The Defense Ministry did not say how many sailors were aboard the vessel during Monday's fire, whether there were any survivors or if it was submerged at the time. But Russian media outlets reported that it was the country's most secret submersible, a nuclear-powered vessel designed for sensitive missions at great depths.

President Vladimir Putin canceled a scheduled appearance and immediately summoned Defense Minister Sergei Shoigu for a briefing on the blaze, which was under investigation.

The fire occurred while the submersible was measuring sea depths in Russia's territorial waters, the ministry said, adding that the vessel also is used for studying the seabed.

Russia's RBC online news outlet and the Novaya Gazeta newspaper identified it as the nuclear-powered AS-12 Losharik.

The vessel is the most advanced Russian submersible. It is believed to have entered service in 2010.

Europe predicted to heat up more

BELGRADE, Serbia -- As Serbia and the rest of the Balkans sizzled in the heat, international experts assessing climate change warned that Europe faces the prospect of more frequent and more intense heat waves.

In a report Tuesday that involved an assessment of temperatures in the French city of Toulouse last Wednesday through Friday, World Weather Attribution said every heat wave occurring in Europe today "is made more likely and more intense by human-induced climate change."

They found the extreme conditions measured during that three-day period are five to 10 times more likely now than they were in 1900, before greenhouse-gas emissions from industry had a major effect on the atmosphere.

The group said the hot spell that struck large parts of Europe last week "broke several historical records ... in France, Switzerland, Austria, Germany, the Czech Republic and Spain."

The study hasn't been peer-reviewed yet, but the group uses methods that are widely considered valid in the scientific community.

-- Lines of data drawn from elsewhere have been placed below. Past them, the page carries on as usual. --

# Glycerophospholipid metabolism - Halobacterium noricense
KEGG pathway hno00564
Organism: Halobacterium noricense (Prokaryotes > Archaea > Methanobacteriota > Halobacterium)
Class: Metabolism > Lipid metabolism

[Reactions]
  Phosphatidylserine => Phosphatidylethanolamine. Phosphatidylserine <=> Phosphatidylethanolamine + CO2 (R02055, EC 4.1.1.65). Catalysed by phosphatidylserine decarboxylase: LT974_00565.
  sn-Glycero-3-phosphocholine => sn-Glycerol 3-phosphate + Choline. sn-Glycero-3-phosphocholine + H2O <=> Choline + sn-Glycerol 3-phosphate (R01030, EC 3.1.4.46). Catalysed by glycerophosphoryl diester phosphodiesterase: LT974_12695.
  Glycerone phosphate => sn-Glycerol 1-phosphate. sn-Glycerol 1-phosphate + NAD+ <=> Glycerone phosphate + NADH + H+ (R05679, EC 1.1.1.261). Catalysed by glycerol-1-phosphate dehydrogenase [NAD(P)+]: LT974_02870.
  sn-Glycerol 1-phosphate => 3-(O-Geranylgeranyl)-sn-glycerol 1-phosphate. Geranylgeranyl diphosphate + sn-Glycerol 1-phosphate <=> Diphosphate + 3-(O-Geranylgeranyl)-sn-glycerol 1-phosphate (R04158, EC 2.5.1.41). Catalysed by phosphoglycerol geranylgeranyltransferase: LT974_02075.
  3-(O-Geranylgeranyl)-sn-glycerol 1-phosphate => 2,3-Bis-(O-geranylgeranyl)-sn-glycerol 1-phosphate. Geranylgeranyl diphosphate + 3-(O-Geranylgeranyl)-sn-glycerol 1-phosphate <=> Diphosphate + 2,3-Bis-(O-geranylgeranyl)-sn-glycerol 1-phosphate (R04520, EC 2.5.1.42). Catalysed by geranylgeranylglycerol-phosphate geranylgeranyltransferase: LT974_03415.
  2,3-Bis-(O-geranylgeranyl)-sn-glycerol 1-phosphate => CDP-2,3-bis-(O-geranylgeranyl)-sn-glycerol. CTP + 2,3-Bis-(O-geranylgeranyl)-sn-glycerol 1-phosphate <=> Diphosphate + CDP-2,3-bis-(O-geranylgeranyl)-sn-glycerol (R08966, EC 2.7.7.67). Catalysed by CDP-2,3-bis-(O-geranylgeranyl)-sn-glycerol synthase: LT974_13850.
  CDP-2,3-bis-(O-geranylgeranyl)-sn-glycerol => 2,3-Bis-(O-geranylgeranyl)-sn-glycero-1-phospho-L-serine. CDP-2,3-bis-(O-geranylgeranyl)-sn-glycerol + L-Serine <=> CMP + 2,3-Bis-(O-geranylgeranyl)-sn-glycero-1-phospho-L-serine (R10255, EC 2.7.8.38). Catalysed by archaetidylserine synthase: LT974_04195.
  2,3-Bis-(O-geranylgeranyl)-sn-glycerol 1-phosphate => 2,3-Bis-(O-phytanyl)-sn-glycerol 1-phosphate. 2,3-Bis-(O-phytanyl)-sn-glycerol 1-phosphate + 8 NAD+ <=> 2,3-Bis-(O-geranylgeranyl)-sn-glycerol 1-phosphate + 8 NADH + 8 H+ (R10325, EC 1.3.1.101). Catalysed by digeranylgeranylglycerophospholipid reductase: LT974_03030.
  2,3-Bis-(O-geranylgeranyl)-sn-glycerol 1-phosphate => 2,3-Bis-(O-phytanyl)-sn-glycerol 1-phosphate. 2,3-Bis-(O-phytanyl)-sn-glycerol 1-phosphate + 8 NADP+ <=> 2,3-Bis-(O-geranylgeranyl)-sn-glycerol 1-phosphate + 8 NADPH + 8 H+ (R10326, EC 1.3.1.101). Catalysed by digeranylgeranylglycerophospholipid reductase: LT974_03030.
  2,3-Bis-(O-geranylgeranyl)-sn-glycerol 1-phosphate => 2,3-Bis-(O-phytanyl)-sn-glycerol 1-phosphate. 2,3-Bis-(O-phytanyl)-sn-glycerol 1-phosphate + Acceptor <=> 2,3-Bis-(O-geranylgeranyl)-sn-glycerol 1-phosphate + Reduced acceptor (R10331, EC 1.3.7.11). Catalysed by digeranylgeranylglycerophospholipid reductase: LT974_03030.
  Glycerone phosphate => sn-Glycerol 1-phosphate. sn-Glycerol 1-phosphate + NADP+ <=> Glycerone phosphate + NADPH + H+ (R05680, EC 1.1.1.261). Catalysed by glycerol-1-phosphate dehydrogenase [NAD(P)+]: LT974_02870.
  sn-Glycerol 3-phosphate <=> Glycerone phosphate. sn-Glycerol 3-phosphate + FAD <=> Glycerone phosphate + FADH2 (R00848, EC 1.1.5.3). Catalysed by glycerol-3-phosphate dehydrogenase: glpA (LT974_11670); glycerol-3-phosphate dehydrogenase subunit B: glpB (LT974_11665); glycerol-3-phosphate dehydrogenase subunit C: LT974_11660.
  sn-Glycero-3-phosphoethanolamine => Ethanolamine + sn-Glycerol 3-phosphate. sn-Glycero-3-phosphoethanolamine + H2O <=> Ethanolamine + sn-Glycerol 3-phosphate (R01470, EC 3.1.4.46). Catalysed by glycerophosphoryl diester phosphodiesterase: LT974_12695.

With the heat wave moving toward eastern Europe, temperatures soared Tuesday to 102.2 Fahrenheit in Serbia.

Italy house arrest of captain lifted

ROME -- The sea captain who rammed a German aid group's rescue ship into an Italian police boat while trying to take 40 migrants ashore should be freed from house arrest, a judge in Sicily ruled Tuesday night.

Police arrested Carola Rackete, 31, before dawn Saturday after she steered the ship to a dock at Italy's tiny Lampedusa island without authorization to enter the port and in defiance of Italy's anti-migrant interior minister.

Italian state TV said Judge Alessandra Vella concluded that Rackete was "doing her duty saving lives."

Nonprofit group Sea-Watch tweeted "Our #Carola is free" after the state broadcaster reported the ruling.

Rackete has attracted public attention in much of Germany and in Italy, especially among those who oppose the populist Italian government's crackdown on private rescue boats that ply the Mediterranean to pull migrants from unseaworthy vessels used by smugglers from Libya.

But Italian Interior Minister Matteo Salvini has repeatedly said he would have Rackete expelled from Italy.

"Ignoring the law and ramming a motorboat of border police officers aren't enough motives to go to jail," Salvini tweeted sarcastically after the ruling was announced.